The comments continued an extraordinary coming-out in the past few months for Norcross on school reform issues. Known to be a bit camera-shy, Norcross last week stood with Christie at a graduation to push for school vouchers and the Opportunity Scholarship Act.
A close ally of Camden Mayor Dana Redd and state Senate President Stephen Sweeney (D-Gloucester) and now a Christie stalwart, Norcross is in good position to press his visions for reform in Camden’s schools.
The new proposal from Christie and his acting Education Commissioner Chris Cerf adds some more twists to governor’s own agenda. Under the plan, local school boards would petition to the state to be one of five pilot districts that could use "education management organizations" (EMOs) to run their lowest-performing schools.

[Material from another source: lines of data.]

Curated causal relations that act on it:
- rRNA_transcription (phenotype) up-regulates [this complex] (indirect).
  Evidence (PMID 25838379): We have determined the structure of the intact mitoribosome to 3.5 angstrom resolution by means of single-particle electron cryogenic microscopy. It reveals 80 extensively interconnected proteins, 36 of which are specific to mitochondria, and three ribosomal RNA molecules.
- AURKAIP1 (Small ribosomal subunit protein bS22, mitochondrial) is a component of [this complex].
  Evidence (PMID 25838379; Homo sapiens): The mammalian mitochondrial ribosome (mitoribosome) has a highly protein-rich composition with a small sedimentation coefficient of 55 S, consisting of 39 S large and 28 S small subunits. . We report here the identification of 28 S small subunit proteins.
- CHCHD1 (Small ribosomal subunit protein mS37) is a component of [this complex].
  Evidence (PMID 25838379; Homo sapiens): The mammalian mitochondrial ribosome (mitoribosome) has a highly protein-rich composition with a small sedimentation coefficient of 55 S, consisting of 39 S large and 28 S small subunits. . We report here the identification of 28 S small subunit proteins.
- DAP3 (Small ribosomal subunit protein mS29) is a component of [this complex].
  Evidence (PMID 25838379; Homo sapiens): The mammalian mitochondrial ribosome (mitoribosome) has a highly protein-rich composition with a small sedimentation coefficient of 55 S, consisting of 39 S large and 28 S small subunits. . We report here the identification of 28 S small subunit proteins.
- MRPS10 (Small ribosomal subunit protein uS10m) is a component of [this complex].
  Evidence (PMID 25838379; Homo sapiens): The mammalian mitochondrial ribosome (mitoribosome) has a highly protein-rich composition with a small sedimentation coefficient of 55 S, consisting of 39 S large and 28 S small subunits. . We report here the identification of 28 S small subunit proteins.
- MRPS11 (Small ribosomal subunit protein uS11m) is a component of [this complex].
  Evidence (PMID 25838379; Homo sapiens): The mammalian mitochondrial ribosome (mitoribosome) has a highly protein-rich composition with a small sedimentation coefficient of 55 S, consisting of 39 S large and 28 S small subunits. . We report here the identification of 28 S small subunit proteins.
- MRPS12 (Small ribosomal subunit protein uS12m) is a component of [this complex].
  Evidence (PMID 25838379; Homo sapiens): The mammalian mitochondrial ribosome (mitoribosome) has a highly protein-rich composition with a small sedimentation coefficient of 55 S, consisting of 39 S large and 28 S small subunits. . We report here the identification of 28 S small subunit proteins.
- MRPS14 (Small ribosomal subunit protein uS14m) is a component of [this complex].
  Evidence (PMID 25838379; Homo sapiens, IMR-32 cell): The mammalian mitochondrial ribosome (mitoribosome) has a highly protein-rich composition with a small sedimentation coefficient of 55 S, consisting of 39 S large and 28 S small subunits. . We report here the identification of 28 S small subunit proteins.
- MRPS15 (Small ribosomal subunit protein uS15m) is a component of [this complex].
  Evidence (PMID 25838379; Homo sapiens): The mammalian mitochondrial ribosome (mitoribosome) has a highly protein-rich composition with a small sedimentation coefficient of 55 S, consisting of 39 S large and 28 S small subunits. . We report here the identification of 28 S small subunit proteins.
- MRPS16 (Small ribosomal subunit protein bS16m) is a component of [this complex].
  Evidence (PMID 25838379; Homo sapiens, IMR-32 cell): The mammalian mitochondrial ribosome (mitoribosome) has a highly protein-rich composition with a small sedimentation coefficient of 55 S, consisting of 39 S large and 28 S small subunits. . We report here the identification of 28 S small subunit proteins.
- MRPS17 (Small ribosomal subunit protein uS17m) is a component of [this complex].
  Evidence (PMID 25838379; Homo sapiens, IMR-32 cell): The mammalian mitochondrial ribosome (mitoribosome) has a highly protein-rich composition with a small sedimentation coefficient of 55 S, consisting of 39 S large and 28 S small subunits. . We report here the identification of 28 S small subunit proteins.
- MRPS18B (Small ribosomal subunit protein mS40) is a component of [this complex].
  Evidence (PMID 25838379; Homo sapiens): The mammalian mitochondrial ribosome (mitoribosome) has a highly protein-rich composition with a small sedimentation coefficient of 55 S, consisting of 39 S large and 28 S small subunits. . We report here the identification of 28 S small subunit proteins.
- MRPS18C (Small ribosomal subunit protein bS18m) is a component of [this complex].
  Evidence (PMID 25838379; Homo sapiens): The mammalian mitochondrial ribosome (mitoribosome) has a highly protein-rich composition with a small sedimentation coefficient of 55 S, consisting of 39 S large and 28 S small subunits. . We report here the identification of 28 S small subunit proteins.
- MRPS2 (Small ribosomal subunit protein uS2m) is a component of [this complex].
  Evidence (PMID 25838379; Homo sapiens): The mammalian mitochondrial ribosome (mitoribosome) has a highly protein-rich composition with a small sedimentation coefficient of 55 S, consisting of 39 S large and 28 S small subunits. . We report here the identification of 28 S small subunit proteins.
- MRPS21 (Small ribosomal subunit protein bS21m) is a component of [this complex].
  Evidence (PMID 25838379; Homo sapiens): The mammalian mitochondrial ribosome (mitoribosome) has a highly protein-rich composition with a small sedimentation coefficient of 55 S, consisting of 39 S large and 28 S small subunits. . We report here the identification of 28 S small subunit proteins.
- MRPS22 (Small ribosomal subunit protein mS22) is a component of [this complex].
  Evidence (PMID 25838379; Homo sapiens): The mammalian mitochondrial ribosome (mitoribosome) has a highly protein-rich composition with a small sedimentation coefficient of 55 S, consisting of 39 S large and 28 S small subunits. . We report here the identification of 28 S small subunit proteins.
- MRPS23 (Small ribosomal subunit protein mS23) is a component of [this complex].
  Evidence (PMID 25838379; Homo sapiens): The mammalian mitochondrial ribosome (mitoribosome) has a highly protein-rich composition with a small sedimentation coefficient of 55 S, consisting of 39 S large and 28 S small subunits. . We report here the identification of 28 S small subunit proteins.
- MRPS24 (Small ribosomal subunit protein uS3m) is a component of [this complex].
  Evidence (PMID 25838379; Homo sapiens): The mammalian mitochondrial ribosome (mitoribosome) has a highly protein-rich composition with a small sedimentation coefficient of 55 S, consisting of 39 S large and 28 S small subunits. . We report here the identification of 28 S small subunit proteins.
- MRPS25 (Small ribosomal subunit protein mS25) is a component of [this complex].
  Evidence (PMID 25838379; Homo sapiens): The mammalian mitochondrial ribosome (mitoribosome) has a highly protein-rich composition with a small sedimentation coefficient of 55 S, consisting of 39 S large and 28 S small subunits. . We report here the identification of 28 S small subunit proteins.
- MRPS26 (Small ribosomal subunit protein mS26) is a component of [this complex].
  Evidence (PMID 25838379; Homo sapiens): The mammalian mitochondrial ribosome (mitoribosome) has a highly protein-rich composition with a small sedimentation coefficient of 55 S, consisting of 39 S large and 28 S small subunits. . We report here the identification of 28 S small subunit proteins.
- MRPS27 (Small ribosomal subunit protein mS27) is a component of [this complex].
  Evidence (PMID 25838379; Homo sapiens): The mammalian mitochondrial ribosome (mitoribosome) has a highly protein-rich composition with a small sedimentation coefficient of 55 S, consisting of 39 S large and 28 S small subunits. . We report here the identification of 28 S small subunit proteins.
- MRPS28 (Small ribosomal subunit protein bS1m) is a component of [this complex].
  Evidence (PMID 25838379; Homo sapiens): The mammalian mitochondrial ribosome (mitoribosome) has a highly protein-rich composition with a small sedimentation coefficient of 55 S, consisting of 39 S large and 28 S small subunits. . We report here the identification of 28 S small subunit proteins.
- MRPS31 (Small ribosomal subunit protein mS31) is a component of [this complex].
  Evidence (PMID 25838379; Homo sapiens): The mammalian mitochondrial ribosome (mitoribosome) has a highly protein-rich composition with a small sedimentation coefficient of 55 S, consisting of 39 S large and 28 S small subunits. . We report here the identification of 28 S small subunit proteins.
- MRPS33 (Small ribosomal subunit protein mS33) is a component of [this complex].
  Evidence (PMID 25838379; Homo sapiens): The mammalian mitochondrial ribosome (mitoribosome) has a highly protein-rich composition with a small sedimentation coefficient of 55 S, consisting of 39 S large and 28 S small subunits. . We report here the identification of 28 S small subunit proteins.
- MRPS34 (Small ribosomal subunit protein mS34) is a component of [this complex].
  Evidence (PMID 25838379; Homo sapiens): The mammalian mitochondrial ribosome (mitoribosome) has a highly protein-rich composition with a small sedimentation coefficient of 55 S, consisting of 39 S large and 28 S small subunits. . We report here the identification of 28 S small subunit proteins.
- MRPS35 (Small ribosomal subunit protein mS35) is a component of [this complex].
  Evidence (PMID 25838379; Homo sapiens): The mammalian mitochondrial ribosome (mitoribosome) has a highly protein-rich composition with a small sedimentation coefficient of 55 S, consisting of 39 S large and 28 S small subunits. . We report here the identification of 28 S small subunit proteins.
- MRPS5 (Small ribosomal subunit protein uS5m) is a component of [this complex].
  Evidence (PMID 25838379; Homo sapiens): The mammalian mitochondrial ribosome (mitoribosome) has a highly protein-rich composition with a small sedimentation coefficient of 55 S, consisting of 39 S large and 28 S small subunits. . We report here the identification of 28 S small subunit proteins.
- MRPS6 (Small ribosomal subunit protein bS6m) is a component of [this complex].
  Evidence (PMID 25838379; Homo sapiens): The mammalian mitochondrial ribosome (mitoribosome) has a highly protein-rich composition with a small sedimentation coefficient of 55 S, consisting of 39 S large and 28 S small subunits. . We report here the identification of 28 S small subunit proteins.
- MRPS7 (Small ribosomal subunit protein uS7m) is a component of [this complex].
  Evidence (PMID 25838379; Homo sapiens): The mammalian mitochondrial ribosome (mitoribosome) has a highly protein-rich composition with a small sedimentation coefficient of 55 S, consisting of 39 S large and 28 S small subunits. . We report here the identification of 28 S small subunit proteins.
- MRPS9 (Small ribosomal subunit protein uS9m) is a component of [this complex].
  Evidence (PMID 25838379; Homo sapiens): The mammalian mitochondrial ribosome (mitoribosome) has a highly protein-rich composition with a small sedimentation coefficient of 55 S, consisting of 39 S large and 28 S small subunits. . We report here the identification of 28 S small subunit proteins.
- PTCD3 (Small ribosomal subunit protein mS39) is a component of [this complex].
  Evidence (PMID 25838379; Homo sapiens): The mammalian mitochondrial ribosome (mitoribosome) has a highly protein-rich composition with a small sedimentation coefficient of 55 S, consisting of 39 S large and 28 S small subunits. . We report here the identification of 28 S small subunit proteins.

New Jersey has more restrictive rules than most, but EMOs can now run charter schools, under some conditions. Christie’s proposal would move EMOs into local district schools as well, and would be the equivalent of the districts themselves remaking their most troubled schools. Still, the new schools would be accountable to the state, Christie said.
It’s not a new idea, either, and EMOs are currently operating schools in 31 states. They have become a prime option with federal turnaround grants as well.
"We’re putting this together with our other education reforms, and hoping that the legislature will pick it up," Christie said.
Cerf said local buy-in was critical. "It’s a different kind of public school," he said. "It's all about local decision-making."
Still, the proposal will be controversial in itself, especially with both Cerf and Christie, to a lesser degree, having histories in for-profit education. Cerf in much of the 1990s was president of Edison Schools Inc., a pioneering private management company that operated schools in Philadelphia to limited success. Christie as a private lawyer lobbied for the same company.
When asked by a reporter, Christie yesterday dismissed his history with Edison as influencing his proposal, only saying all options should be considered to improve the schools. Edison also has since moved away from school management.
Christie said he was not guaranteeing that Camden would be among those chosen under his plan if the proposal is enacted, but he didn’t hide his preference as he stood before the temporary Lanning Square School.
"Let’s get the legislation passed first," he said. "And then I can come back to Camden to sign it."
The New Jersey Education Association (NJEA), the teachers union, quickly came out to denounce the proposal.
“While the details of Gov. Christie’s plan are very vague, the objective is clear," said NJEA president Barbara Keshishian in a statement.
"It is part of his ongoing effort to privatize public education in New Jersey. Under the guise of helping students, he is attempting to create a system that would funnel taxpayer dollars to private companies."